I have this function: $$\lambda=d \sin\left(\arctan\left(\frac{x}{z}\right)\right)$$ and I want to find its absolute error. d is a constant ($10^{-6}$), x is $(0.716 \pm 0.001) m $ , and z is $(1.000 \pm 0.001) m $. For the error of $\lambda$, $$\Delta\lambda=\sqrt{\left(\frac{\partial\lambda}{\partial x}\Delta x\right)^2 + \left(\frac{\partial\lambda}{\partial z}\Delta z\right)^2}=d\sqrt{\left(\frac{z\Delta x}{(z^2+x^2)(\sqrt{\frac{x^2}{z^2}+1})}\right)^2 + \left(\frac{x\Delta z}{(z^2+x^2)(\sqrt{\frac{x^2}{z^2}+1})}\right)^2}$$
And I have obtained $6.6 \cdot 10^{-10} m$. I expect a much larger error. What's wrong?
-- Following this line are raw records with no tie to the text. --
# atrioventricular valve morphogenesis

Organism: Homo sapiens
Source: Harmonizome dataset GO Biological Process Annotations 2025
Set type: biological process
Association: gene-biological process associations from curated gene annotations
Measurement: association by literature curation

The process in which the structure of the atrioventricular valve is generated and organized. (Gene Ontology, GO_0003181)

Genes (21):
- SMAD6 (SMAD family member 6)
- BMPR1A (bone morphogenetic protein receptor type 1A)
- SOX4 (SRY-box transcription factor 4)
- ZFPM1 (zinc finger protein, FOG family member 1)
- ADAMTS19 (ADAM metallopeptidase with thrombospondin type 1 motif 19)
- HEYL (hes related family bHLH transcription factor with YRPW motif like)
- NOTCH1 (notch receptor 1)
- GATA4 (GATA binding protein 4)
- SMAD4 (SMAD family member 4)
- SLIT3 (slit guidance ligand 3)
- OLFM1 (olfactomedin 1)
- EFNA1 (ephrin A1)
- ACVR1 (activin A receptor type 1)
- BMPR2 (bone morphogenetic protein receptor type 2)
- BMP2 (bone morphogenetic protein 2)
- AXIN2 (axin 2)
- MDM4 (MDM4 regulator of p53)
- HEY1 (hes related family bHLH transcription factor with YRPW motif 1)
- TGFBR2 (transforming growth factor beta receptor 2)
- HEY2 (hes related family bHLH transcription factor with YRPW motif 2)
- TGFB2 (transforming growth factor beta 2)

Link: http://amigo.geneontology.org/amigo/term/GO:0003181
Organism: Homo sapiens
Source: GenCC gene-disease validity submissions

Genes (1):
- EDA (ectodysplasin A): strong (x-linked, Labcorp Genetics (formerly Invitae)) PMID:9683615 PMID:16583127; definitive (x-linked, G2P) PMID:16583127 PMID:17256800

Disease: tooth agenesis, selective, X-linked, 1
Identifier: MONDO:0010741
Gene list: Cdk9 Inhibitor II TTD 00002745
Species: Homo sapiens
Database: Enrichr library DSigDB
Set type: genes related to a drug: targets, kinase assay hits, perturbation signatures and literature links
Resource: http://tanlab.ucdenver.edu/DSigDB/DSigDBv1.0/

Genes (21):
- ABL1 (ABL proto-oncogene 1, non-receptor tyrosine kinase)
- ABL2 (ABL proto-oncogene 2, non-receptor tyrosine kinase)
- AKT1 (AKT serine/threonine kinase 1)
- AKT2 (AKT serine/threonine kinase 2)
- AKT3 (AKT serine/threonine kinase 3)
- CCNA2 (cyclin A2)
- CCND1 (cyclin D1)
- CCNE1 (cyclin E1)
- CDK2 (cyclin dependent kinase 2)
- CDK4 (cyclin dependent kinase 4)
- CDK7 (cyclin dependent kinase 7)
- CDK9 (cyclin dependent kinase 9)
- CHEK1 (checkpoint kinase 1)
- CSNK2A1 (casein kinase 2 alpha 1)
- GSK3B (glycogen synthase kinase 3 beta)
- MAPK1 (mitogen-activated protein kinase 1)
- MAPK14 (mitogen-activated protein kinase 14)
- PCNA (proliferating cell nuclear antigen)
- PRKACA (protein kinase cAMP-activated catalytic subunit alpha)
- PRKAR2B (protein kinase cAMP-dependent type II regulatory subunit beta)
- RPS6KB1 (ribosomal protein S6 kinase B1)
# THYROID CANCER, NONMEDULLARY, 2

Organism: Homo sapiens
Source: DisGeNET, all sources
Class: Neoplastic Process

Score 0.3 or more (5):
- MINPP1 (multiple inositol-polyphosphate phosphatase 1)
- SRGAP1 (SLIT-ROBO Rho GTPase activating protein 1)
- HRAS (HRas proto-oncogene, GTPase)
- NRAS (NRAS proto-oncogene, GTPase)
- PTEN (phosphatase and tensin homolog)

Score 0.1 to 0.3 (1):
- BRAF (B-Raf proto-oncogene, serine/threonine kinase)

UMLS: C4225426
Organism: Rattus norvegicus
Source: Alliance of Genome Resources disease annotations
Evidence codes: IEA electronic annotation

Associated genes (1):
- Elac2 (elaC ribonuclease Z 2): implicated via orthology, IEA based on TRZ1 (Sce)

Disease: infantile hypertrophic cardiomyopathy
A hypertrophic cardiomyopathy characterized by isolated hypertrophic cardiomyopathy and congestive heart failure that has material basis in mutation in the overlapping mitochondrial genes MTATP6 and MTATP8.
Identifier: DOID:0111753
Parent terms: is a hypertrophic cardiomyopathy
Organism: Rattus norvegicus
Source: Gene Ontology annotations
Aspect: molecular function
Evidence codes: IPI physical interaction

Genes annotated directly (1):
- Arrb2 (arrestin, beta 2): enables, IPI with Ptafr PMID:23911909

GO term: platelet activating factor receptor binding
Binding to a platelet activating factor receptor.
Identifier: GO:0031859
Parent terms: is a G protein-coupled receptor binding
Organism: Caenorhabditis elegans
Source: Alliance of Genome Resources disease annotations
Evidence codes: IEA electronic annotation

Associated genes (1):
- trpa-1 (Ion transport domain-containing protein;Transient receptor potential cation channel subfamily A member 1 homolog): implicated via orthology, IEA based on TRPA1 (Hsa)

Disease: familial episodic pain syndrome 1
A familial episodic pain syndrome characterized by onset in infancy of episodic debilitating upper body pain triggered by fasting, cold, and physical stress that has material basis in heterozygous mutation in the TRPA1 gene on chromosome 8q13.
Identifier: DOID:0111729
Synonyms: FAMILIAL EPISODIC PAIN SYNDROME WITH PREDOMINANTLY UPPER BODY INVOLVEMENT; FEPS1; TRPA1-RELATED CONDITION
Parent terms: is a autosomal dominant disease; is a familial episodic pain syndrome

The formula?
Thanks a lot
A suggestion: when dealing with error propagation, try always to reduce the problem as much as possible. It's terribly easy to make a mistake when dealing with those little numbers. Now, note that for positive $\cos t$ you have: $$\sin t= \tan t \cos t=\frac{\tan t}{\sqrt{1+\tan ^2t}}.$$ Substituting $t=\arctan \xi$, you get:$$ \sin (\arctan \xi)=\dfrac{\xi}{\sqrt{1+\xi ^2}}=\dfrac{1}{\sqrt{\xi ^{-2}+1}}.$$ Now:
a) Compute the uncertainty for $\xi ^{-1}=z/x.$
b) $\Delta({\sqrt{1+t}})\approx\dfrac{d{\sqrt{1+t}}}{dt}\cdot \Delta t=\dfrac{\Delta t}{2\sqrt{1+t}}.$
c) The relative uncertainty for $1/p$ is the same of $p$ (why?).